L-methionine biosynthesis via salvage pathway in Klebsiella pneumoniae

Class: Amino-acid biosynthesis

Sub-pathway: S-methyl-5-thio-alpha-D-ribose 1-phosphate from S-methyl-5'-thioadenosine (hydrolase route)
Step 1 of 2: 5'-methylthioadenosine/S-adenosylhomocysteine nucleosidase, gene mtnN, UniProt Q9R4A1, EC 3.2.2.9
  S-adenosyl-L-homocysteine + H2O = S-(5-deoxy-D-ribos-5-yl)-L-homocysteine + adenine [RHEA:17805] PMID:8694776
  S-methyl-5'-thioadenosine + H2O = 5-(methylsulfanyl)-D-ribose + adenine [RHEA:13617] PMID:8694776
  5'-deoxyadenosine + H2O => 5-deoxy-D-ribose + adenine [RHEA:29859]
  Evidence for the pathway: by similarity
Step 2 of 2: Methylthioribose kinase, gene mtnK, UniProt Q9F0P1, EC 2.7.1.100
  5-(methylsulfanyl)-D-ribose + ATP = 5-(methylsulfanyl)-alpha-D-ribose 1-phosphate + ADP + H(+) [RHEA:22312]
  Function: Catalyzes the phosphorylation of methylthioribose into methylthioribose-1-phosphate.

Sub-pathway: L-methionine from S-methyl-5-thio-alpha-D-ribose 1-phosphate
Step 6 of 6: Tyrosine aminotransferase, gene tyrB, UniProt O85746, EC 2.6.1.5, 2.6.1.57, 2.6.1.1
  L-tyrosine + 2-oxoglutarate = 3-(4-hydroxyphenyl)pyruvate + L-glutamate [RHEA:15093]
  L-tyrosine + 2-oxoglutarate = 3-(4-hydroxyphenyl)pyruvate + L-glutamate [RHEA:15093]
  4-methylsulfanyl-2-oxobutanoate + L-tyrosine = 3-(4-hydroxyphenyl)pyruvate + L-methionine [RHEA:47084]
  an aromatic L-alpha-amino acid + 2-oxoglutarate = an aromatic oxo-acid + L-glutamate [RHEA:17533]
  L-aspartate + 2-oxoglutarate = oxaloacetate + L-glutamate [RHEA:21824]
  Cofactors: pyridoxal 5'-phosphate
  Regulation: Inhibited by malate and nitrotyrosine by approximately 20% at the higher concentration. At 100 uM, canaline and carboxymethoxylamine inhibit aminotransferase activity by 35 and 70%, respectively. Addition of 1.0 mM carboxymethoxylamine lead to a complete inhibition of the aminotransferase activity.
Organism: Nitratidesulfovibrio vulgaris (strain DP4) (Desulfovibrio vulgaris)

Sub-pathway: L-homocysteine from S-adenosyl-L-homocysteine
Step 1 of 1: Adenosylhomocysteinase, gene ahcY (Dvul_2347), UniProt A1VFZ7, EC 3.13.2.1
  S-adenosyl-L-homocysteine + H2O = L-homocysteine + adenosine [RHEA:21708]
  Cofactors: NAD(+)
  Location: Cytoplasm
  Function: May play a key role in the regulation of the intracellular concentration of adenosylhomocysteine.
  Evidence for the pathway: by sequence model

Pathway: L-homocysteine biosynthesis (amino-acid biosynthesis) in Nitratidesulfovibrio vulgaris (strain DP4) (Desulfovibrio vulgaris).
L-isoleucine biosynthesis in Rhizobium etli (strain CIAT 652)

Class: Amino-acid biosynthesis

Sub-pathway: L-isoleucine from 2-oxobutanoate
Step 2 of 4: Ketol-acid reductoisomerase (NADP(+)), gene ilvC (RHECIAT_CH0002884), UniProt B3PT89, EC 1.1.1.86
  (2R)-2,3-dihydroxy-3-methylbutanoate + NADP(+) = (2S)-2-acetolactate + NADPH + H(+) [RHEA:22068]
  (2R,3R)-2,3-dihydroxy-3-methylpentanoate + NADP(+) = (S)-2-ethyl-2-hydroxy-3-oxobutanoate + NADPH + H(+) [RHEA:13493]
  Cofactors: Mg(2+)
  Evidence for the pathway: by sequence model
Step 3 of 4: Dihydroxy-acid dehydratase, gene ilvD (RHECIAT_CH0001779), UniProt B3PWV1, EC 4.2.1.9
  (2R)-2,3-dihydroxy-3-methylbutanoate => 3-methyl-2-oxobutanoate + H2O [RHEA:24809]
  (2R,3R)-2,3-dihydroxy-3-methylpentanoate => (S)-3-methyl-2-oxopentanoate + H2O [RHEA:27694]
  Cofactors: [2Fe-2S] cluster, Mg(2+)
  Evidence for the pathway: by sequence model
Organism: Pseudomonas savastanoi pv. phaseolicola (strain 1448A / Race 6) (Pseudomonas syringae pv. phaseolicola (strain 1448A / Race 6))

Sub-pathway: glycine from L-serine
Step 1 of 1: Serine hydroxymethyltransferase 1, gene glyA1 (PSPPH_4327), UniProt Q48DU7, EC 2.1.2.1
  (6R)-5,10-methylene-5,6,7,8-tetrahydrofolate + glycine + H2O = (6S)-5,6,7,8-tetrahydrofolate + L-serine [RHEA:15481]
  Cofactors: pyridoxal 5'-phosphate
  Location: Cytoplasm
  Evidence for the pathway: by sequence model
Step 1 of 1: Serine hydroxymethyltransferase 2, gene glyA2 (PSPPH_4750), UniProt Q48CP3, EC 2.1.2.1
  (6R)-5,10-methylene-5,6,7,8-tetrahydrofolate + glycine + H2O = (6S)-5,6,7,8-tetrahydrofolate + L-serine [RHEA:15481]
  Cofactors: pyridoxal 5'-phosphate
  Location: Cytoplasm
  Function: Catalyzes the reversible interconversion of serine and glycine with tetrahydrofolate (THF) serving as the one-carbon carrier. This reaction serves as the major source of one-carbon groups required for the biosynthesis of purines, thymidylate, methionine, and other important biomolecules. Also exhibits THF-independent aldolase activity toward beta-hydroxyamino acids, producing glycine and aldehydes, via a retro-aldol mechanism.
  Evidence for the pathway: by sequence model

Pathway: glycine biosynthesis (amino-acid biosynthesis) in Pseudomonas savastanoi pv. phaseolicola (strain 1448A / Race 6) (Pseudomonas syringae pv. phaseolicola (strain 1448A / Race 6)).
Organism: Desulfotalea psychrophila (strain LSv54 / DSM 12343)

Sub-pathway: L-glutamate 5-semialdehyde from L-glutamate
Step 1 of 2: Glutamate 5-kinase, gene proB (DP2589), UniProt Q6AK08, EC 2.7.2.11
  L-glutamate + ATP = L-glutamyl 5-phosphate + ADP [RHEA:14877]
  Location: Cytoplasm
  Function: Catalyzes the transfer of a phosphate group to glutamate to form L-glutamate 5-phosphate.
  Evidence for the pathway: by sequence model
Step 2 of 2: Gamma-glutamyl phosphate reductase, gene proA (DP2588), UniProt Q6AK09, EC 1.2.1.41
  L-glutamate 5-semialdehyde + phosphate + NADP(+) = L-glutamyl 5-phosphate + NADPH + H(+) [RHEA:19541]
  Location: Cytoplasm
  Evidence for the pathway: by sequence model

Pathway: L-proline biosynthesis (amino-acid biosynthesis) in Desulfotalea psychrophila (strain LSv54 / DSM 12343).
EC 1.10.3.2: laccase (BRENDA) (part 13 of 24)
Reaction: 4 benzenediol +

Protein in Trametes cinnabarina: Q9UVQ2 [Sigoillot 2004, Camarero 2012]; studied in [BRENDA reference 763986]
Substrates and products in Trametes cinnabarina: 2,2'-azinobis(3-ethylbenzothiazoline-6-sulfonic acid) + O2 -> ? + H2O [Sigoillot 2004]; 2,2'-azino-bis(3-ethylbenzthiazoline-6-sulfonic acid) + O2 -> ? [Camarero 2012]; 2,6-dimethoxyphenol + O2 -> ? [Camarero 2012]; broad substrate specificity [Camarero 2012]; sinapic acid + O2 -> ? [Camarero 2012]
Metals and ions in Trametes cinnabarina: copper (two paramagnetic copper centers per protein molecule) [Sigoillot 2004]; copper (multicopper enzyme) [BRENDA reference 763986]
KM in Trametes cinnabarina: 0.041 mM for 2,2'-azinobis(3-ethylbenzothiazoline-6-sulfonic acid) (pH 4.5, 65°C) [Sigoillot 2004]; kinetics of mutant enzymes, overview [Camarero 2012]; 0.013 mM for Sinapic acid (recombinant wild-type enzyme, pH 5.0, temperature not specified in the publication) [Camarero 2012]; 0.027 mM for 2,6-dimethoxyphenol (recombinant wild-type enzyme, pH 5.0, temperature not specified in the publication) [Camarero 2012]; 0.028 mM for 2,2'-azino-bis(3-ethylbenzthiazoline-6-sulfonic acid) (recombinant wild-type enzyme, pH 3.0, temperature not specified in the publication) [Camarero 2012]; 0.035 mM for 2,2'-azino-bis(3-ethylbenzthiazoline-6-sulfonic acid) (recombinant wild-type enzyme, pH 5.0, temperature not specified in the publication) [Camarero 2012]; 0.085 mM for Sinapic acid (recombinant wild-type enzyme, pH 3.0, temperature not specified in the publication) [Camarero 2012]; 0.324 mM for 2,6-dimethoxyphenol (recombinant wild-type enzyme, pH 3.0, temperature not specified in the publication) [Camarero 2012]
kcat in Trametes cinnabarina: 272 s-1 for 2,2'-azinobis(3-ethylbenzothiazoline-6-sulfonic acid) (pH 4.5, 65°C) [Sigoillot 2004]; 16.3 s-1 for 2,6-dimethoxyphenol (recombinant wild-type enzyme, pH 5.0, temperature not specified in the publication) [Camarero 2012]; 21.6 s-1 for Sinapic acid (recombinant wild-type enzyme, pH 5.0, temperature not specified in the publication) [Camarero 2012]; 26.4 s-1 for 2,6-dimethoxyphenol (recombinant wild-type enzyme, pH 3.0, temperature not specified in the publication) [Camarero 2012]; 38 s-1 for 2,2'-azino-bis(3-ethylbenzthiazoline-6-sulfonic acid) (recombinant wild-type enzyme, pH 5.0, temperature not specified in the publication) [Camarero 2012]; 52.8 s-1 for Sinapic acid (recombinant wild-type enzyme, pH 3.0, temperature not specified in the publication) [Camarero 2012]; 144.6 s-1 for 2,2'-azino-bis(3-ethylbenzthiazoline-6-sulfonic acid) (recombinant wild-type enzyme, pH 3.0, temperature not specified in the publication) [Camarero 2012]
kcat/KM in Trametes cinnabarina: 81 mM-1 s-1 for 2,6-dimethoxyphenol (recombinant wild-type enzyme, pH 3.0, temperature not specified in the publication) [Camarero 2012]; 581 mM-1 s-1 for 2,6-dimethoxyphenol (recombinant wild-type enzyme, pH 5.0, temperature not specified in the publication) [Camarero 2012]; 621 mM-1 s-1 for Sinapic acid (recombinant wild-type enzyme, pH 3.0, temperature not specified in the publication) [Camarero 2012]; 1085 mM-1 s-1 for 2,2'-azino-bis(3-ethylbenzthiazoline-6-sulfonic acid) (recombinant wild-type enzyme, pH 5.0, temperature not specified in the publication) [Camarero 2012]; 1662 mM-1 s-1 for Sinapic acid (recombinant wild-type enzyme, pH 5.0, temperature not specified in the publication) [Camarero 2012]; 5164 mM-1 s-1 for 2,2'-azino-bis(3-ethylbenzthiazoline-6-sulfonic acid) (recombinant wild-type enzyme, pH 3.0, temperature not specified in the publication) [Camarero 2012]
Specific activity in Trametes cinnabarina: 234 µmol/min/mg (pH 4.5, 65°C) [Sigoillot 2004]
Function in Trametes cinnabarina: physiological function (plant, bacterial, and insect laccases have a polymerizing role in nature, implicated in biosynthesis of lignin, melanin formation, and cuticle hardening, respectively. On the other hand, fungal laccases carry out both polymerizing (melanin synthesis and fruit body formation) as well as depolymerizing roles (lignin degradation)) [BRENDA reference 763986]
Post-translational modification in Trametes cinnabarina: proteolytic modification [Sigoillot 2004]
Variants in Trametes cinnabarina: A240P (site-directed mutagenesis) [Camarero 2012]; D341N (site-directed mutagenesis the D3 domain coil, surface, the mutant shows H bonding with surrounding residue N340 in contrast to the wild-type enzyme) [Camarero 2012]; replacement of the native PcL signal peptide by the alpha-factor preproleader, and subjected to six rounds of evolution coupled to a multiscreening assay based on the oxidation of natural and synthetic redox mediators at more neutral pHs. The sequence encoding the evolved alpha-factor preproleader of 7A9 for secretion in Sacchaaromyces cerevisiae is replaced by the 24-amino-acid glucoamylase preprosequence from Aspergillus niger, under the Emericella nidulans gpd promoter and trpC terminator. Total laccase activity is enhanced 8000fold, the evolved alpha-factor preproleader improves secretion levels 40fold, and several mutations in mature laccase provide a 13.7fold increase in kcat. While the pH activity profile is shifted to more neutral values, the thermostability and the broad substrate specificity of PcL are retained. Mutational effect on laccase secretion, overview [Camarero 2012]
Subunits in Trametes cinnabarina: x * 70000, SDS-PAGE [Sigoillot 2004]
Molecular weight in Trametes cinnabarina: 70000 Da (x * 70000, SDS-PAGE) [Sigoillot 2004]
pH optimum in Trametes cinnabarina: 4.5 [Sigoillot 2004]; 2 (wild-type enzyme with substrate 2,2'-azino-bis(3-ethylbenzthiazoline-6-sulfonic acid)) [Camarero 2012]; 3 (wild-type enzyme with substrate 2,6-dimethoxyphenol) [Camarero 2012]; 3-5 (mutant optima shift from the wild-type enzyme, overview) [Camarero 2012]
Temperature optimum in Trametes cinnabarina: 65 °C [Sigoillot 2004]
pI in Trametes cinnabarina: 3.5 (isoelectric focusing) [Sigoillot 2004]
Cloning in Trametes cinnabarina: functional enzyme expression in Saccharomyces cerevisiae, expression of engineered mutant enzymes in Aspergillus niger, the evolved variants are highly [Camarero 2012]
Purification in Trametes cinnabarina: recombinant wild-type and mutant enzymes from Saccharomyces cerevisiae by tangential ultrafiltration, dialysis, pressure ultrafiltration, anion exchange chromatography, and gel filtration [Camarero 2012]
Application in Trametes cinnabarina: industry (laccases can be considered as one of the most important biocatalyst which can be exploited for divergent industrial applications viz. paper pulp bleaching, fiber modification, dye decolorization, bioremediation as well as organic synthesis) [BRENDA reference 763986]; synthesis (the enzyme from Pycnoporus cinnabarinus synthesizes 1. benzofuropyroles, which are potent pharmaceutical agents, 2. the pharmaceutical agent 6,7-dihydroxy-2,2-dimethyl-1,3,9-trioxa-fluoren-4-one) [BRENDA reference 763986]
Names used in Trametes cinnabarina: PCL [Camarero 2012]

**Instructions for the task**
Give the number of lines in the records that contain the string "strain", and nothing besides.

**Reply**
7